Bagi wilayah seperti Kabupaten OKU, tantangan kebangkitan abad ke-21 tidak lagi berkutat pada aspek geopolitik konvensional, melainkan pada kemampuan daerah dalam menyuplai hak-hak dasar warganya secara cepat dan transparan. Fluktuasi efisiensi birokrasi sering kali menjadi sumbatan utama bagi penetrasi program kesejahteraan masyarakat.
Bupati OKU Teddy Meilwansyah menegaskan, pembacaan naskah pidato kenegaraan di mimbar upacara harus diinternalisasi oleh seluruh kepala dinas dan pemegang kebijakan lokal sebagai target kerja rill. Pihaknya menolak menjadikan Harkitnas sebagai agenda kalender rutin yang kehilangan substansi evaluasi kinerja pasca-acara.

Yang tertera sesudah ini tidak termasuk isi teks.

Pathway: Fluorobenzoate degradation - Acinetobacter baumannii ACICU
KEGG pathway abc00364
Organism: Acinetobacter baumannii ACICU (Prokaryotes > Bacteria > other Gammaproteobacteria > Acinetobacter)
Class: Metabolism > Xenobiotics biodegradation and metabolism

[Reactions]
2-Fluorobenzoate => 2-Fluorocyclohexadiene-cis,cis-1,2-diol-1-carboxylate. 2-Fluorobenzoate + NADH + H+ + Oxygen <=> 2-Fluorocyclohexadiene-cis,cis-1,2-diol-1-carboxylate + NAD+ (R08100, EC 1.14.12.10). Catalysed by benzoate/toluate 1,2-dioxygenase subunit alpha: ACICU_01192; benzoate/toluate 1,2-dioxygenase subunit beta: ACICU_01191; benzoate/toluate 1,2-dioxygenase reductase component: ACICU_01190.
2-Fluorobenzoate => 6-Fluorocyclohexadiene-cis,cis-1,2-diol-1-carboxylate. 2-Fluorobenzoate + NADH + H+ + Oxygen <=> 6-Fluorocyclohexadiene-cis,cis-1,2-diol-1-carboxylate + NAD+ (R08101, EC 1.14.12.10). Catalysed by benzoate/toluate 1,2-dioxygenase subunit alpha: ACICU_01192; benzoate/toluate 1,2-dioxygenase subunit beta: ACICU_01191; benzoate/toluate 1,2-dioxygenase reductase component: ACICU_01190.
3-Fluorocatechol => 2-Fluoro-cis,cis-muconate. 3-Fluorocatechol + Oxygen <=> 2-Fluoro-cis,cis-muconate (R08114, EC 1.13.11.1). Catalysed by catechol 1,2-dioxygenase: ACICU_01958.
5-Fluoromuconolactone => 2-Maleylacetate. 5-Fluoromuconolactone + H2O <=> 2-Maleylacetate + Hydrofluoric acid (R08120, EC 3.1.1.45). Catalysed by carboxymethylenebutenolidase: ACICU_01777.
4-Fluorocatechol => 3-Fluoro-cis,cis-muconate. 4-Fluorocatechol + Oxygen <=> 3-Fluoro-cis,cis-muconate (R08115, EC 1.13.11.1). Catalysed by catechol 1,2-dioxygenase: ACICU_01958.
3-Fluoro-cis,cis-muconate <=> 4-Fluoromuconolactone (R08116, EC 5.5.1.1). Catalysed by muconate cycloisomerase: ACICU_01956.
4-Fluoromuconolactone => 2-Maleylacetate. 4-Fluoromuconolactone + H2O <=> 2-Maleylacetate + Hydrofluoric acid (R08121, EC 3.1.1.45). Catalysed by carboxymethylenebutenolidase: ACICU_01777.
3-Fluorobenzoate => 3-Fluorocyclohexadiene-cis,cis-1,2-diol-1-carboxylate. 3-Fluorobenzoate + NADH + Oxygen + H+ <=> 3-Fluorocyclohexadiene-cis,cis-1,2-diol-1-carboxylate + NAD+ (R08108, EC 1.14.12.10). Catalysed by benzoate/toluate 1,2-dioxygenase subunit alpha: ACICU_01192; benzoate/toluate 1,2-dioxygenase subunit beta: ACICU_01191; benzoate/toluate 1,2-dioxygenase reductase component: ACICU_01190.
3-Fluorocyclohexadiene-cis,cis-1,2-diol-1-carboxylate => 3-Fluorocatechol. 3-Fluorocyclohexadiene-cis,cis-1,2-diol-1-carboxylate + NAD+ <=> 3-Fluorocatechol + NADH + CO2 + H+ (R08111, EC 1.3.1.25). Catalysed by dihydroxycyclohexadiene carboxylate dehydrogenase: ACICU_01189.
3-Fluorobenzoate => 5-Fluorocyclohexadiene-cis,cis-1,2-diol-1-carboxylate. 3-Fluorobenzoate + NADH + H+ + Oxygen <=> 5-Fluorocyclohexadiene-cis,cis-1,2-diol-1-carboxylate + NAD+ (R08109, EC 1.14.12.10). Catalysed by benzoate/toluate 1,2-dioxygenase subunit alpha: ACICU_01192; benzoate/toluate 1,2-dioxygenase subunit beta: ACICU_01191; benzoate/toluate 1,2-dioxygenase reductase component: ACICU_01190.
5-Fluorocyclohexadiene-cis,cis-1,2-diol-1-carboxylate => 4-Fluorocatechol. 5-Fluorocyclohexadiene-cis,cis-1,2-diol-1-carboxylate + NAD+ <=> 4-Fluorocatechol + NADH + CO2 + H+ (R08112, EC 1.3.1.25). Catalysed by dihydroxycyclohexadiene carboxylate dehydrogenase: ACICU_01189.
4-Fluorobenzoate => 4-Fluorocyclohexadiene-cis,cis-1,2-diol-1-carboxylate. 4-Fluorobenzoate + NADH + H+ + Oxygen <=> 4-Fluorocyclohexadiene-cis,cis-1,2-diol-1-carboxylate + NAD+ (R08110, EC 1.14.12.10). Catalysed by benzoate/toluate 1,2-dioxygenase subunit alpha: ACICU_01192; benzoate/toluate 1,2-dioxygenase subunit beta: ACICU_01191; benzoate/toluate 1,2-dioxygenase reductase component: ACICU_01190.
4-Fluorocyclohexadiene-cis,cis-1,2-diol-1-carboxylate => 4-Fluorocatechol. 4-Fluorocyclohexadiene-cis,cis-1,2-diol-1-carboxylate + NAD+ <=> 4-Fluorocatechol + NADH + CO2 + H+ (R08113, EC 1.3.1.25). Catalysed by dihydroxycyclohexadiene carboxylate dehydrogenase: ACICU_01189.
De Novo Triacylglycerol Biosynthesis TG(20:3(5Z,8Z,11Z)/20:3(5Z,8Z,11Z)/24:1(15Z)) (SMP0091878, PW092899)

Organism: Rattus norvegicus
Category: Metabolic

Summary
A triglyceride (TG, triacylglycerol, TAG, or triacylglyceride) is an ester derived from glycerol and three fatty acids. Triglycerides are the main constituents of body fat in humans and other animals, as well as vegetable fat. They are also present in the blood to enable the bidirectional transference of adipose fat and blood glucose from the liver, and are a major component of human skin oils (Wikipedia). De novo biosynthesis of triglycerides is also known as the phosphatidic acid pathway, and it is mainly associated with the liver and adipose tissue. All membrane-localized enzymes are coloured dark green in the image. First, dihydroxyacetone phosphate (or glycerone phosphate) from glycolysis is used by the cytosolic enzyme glycerol-3-phosphate dehydrogenase [NAD(+)] to synthesize sn-glycerol 3-phosphate. Second, the mitochondrial outer membrane enzyme glycerol-3-phosphate acyltransferase esterifies an acyl-group to the sn-1 position of sn-glycerol 3-phosphate to form 1-acyl-sn-glycerol 3-phosphate (lysophosphatidic acid or LPA). The next three steps are localized to the endoplasmic reticulum membrane. The enzyme 1-acyl-sn-glycerol-3-phosphate acyltransferase converts LPA into phosphatidic acid (1,2-diacyl-sn-glycerol 3-phosphate) by esterifying an acyl-group to the sn-2 position of the glycerol backbone. Next, magnesium-dependent phosphatidate phosphatase catalyzes the conversion of phosphatidic acid into diacylglycerol. Last, the enzyme diacylglycerol O-acyltransferase synthesizes triacylglycerol from diacylglycerol and a fatty acyl-CoA.

Proteins
Glycerol-3-phosphate dehydrogenase [NAD(+)] (Gpd1l, D3ZAP9); Glycerol-3-phosphate acyltransferase 2, mitochondrial (Gpat2, D3ZI76); 1-acylglycerol-3-phosphate O-acyltransferase 1; Lipin 2; Diacylglycerol O-acyltransferase 1 (Dgat1, Q9ERM3)

Metabolites
Coenzyme A; DG(20:3(5Z,8Z,11Z)/20:3(5Z,8Z,11Z)/0:0); Dihydroxyacetone phosphate; Glycerol 3-phosphate; Hydrogen Ion; LPA(20:3(5Z,8Z,11Z)/0:0); Meadoyl-CoA; NAD; NADH; Nervonoyl-CoA; PA(20:3(5Z,8Z,11Z)/20:3(5Z,8Z,11Z)); Phosphate; TG(20:3(5Z,8Z,11Z)/20:3(5Z,8Z,11Z)/24:1(15Z)); Water

Reactions and transport
1. NADH + Dihydroxyacetone phosphate + Hydrogen Ion => NAD + Glycerol 3-phosphate; enzyme: Glycerol-3-phosphate dehydrogenase [NAD(+)], cytoplasmic (Gpd1l)
2. Meadoyl-CoA + Glycerol 3-phosphate => Coenzyme A + LPA(20:3(5Z,8Z,11Z)/0:0); enzyme: Glycerol-3-phosphate acyltransferase 2, mitochondrial (Gpat2)
3. Transport: LPA(20:3(5Z,8Z,11Z)/0:0) [Mitochondrial Outer Membrane] => LPA(20:3(5Z,8Z,11Z)/0:0) [Endoplasmic Reticulum Membrane]
4. Meadoyl-CoA + LPA(20:3(5Z,8Z,11Z)/0:0) => Coenzyme A + PA(20:3(5Z,8Z,11Z)/20:3(5Z,8Z,11Z)); enzyme: 1-acylglycerol-3-phosphate O-acyltransferase 1
5. Water + PA(20:3(5Z,8Z,11Z)/20:3(5Z,8Z,11Z)) => DG(20:3(5Z,8Z,11Z)/20:3(5Z,8Z,11Z)/0:0) + Phosphate; enzyme: Lipin 2
6. Nervonoyl-CoA + DG(20:3(5Z,8Z,11Z)/20:3(5Z,8Z,11Z)/0:0) => Coenzyme A + TG(20:3(5Z,8Z,11Z)/20:3(5Z,8Z,11Z)/24:1(15Z)); enzyme: Diacylglycerol O-acyltransferase (Dgat1)

Linked pathways
Glycolysis via Dihydroxyacetone phosphate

Pemerintah daerah saat ini tengah mengarahkan fokus anggaran pada simplifikasi sistem pelayanan publik. Sektor jaminan kesehatan dan keterjangkauan mutu pendidikan di wilayah-wilayah penyangga luar kota Baturaja diklaim menjadi prioritas intervensi utama guna menaikkan indeks pembangunan manusia (IPM) daerah secara keseluruhan.
“Bagi kami ini bukan hanya seremonial, tetapi bagaimana ke depan kita mampu membangkitkan semangat untuk memajukan kabupaten yang kita cintai ini. Momentum Hari Kebangkitan Nasional ini harus kita maknai sebagai semangat bersama untuk kemajuan OKU ke depan,” ujar Teddy Meilwansyah seusai memimpin jalannya upacara.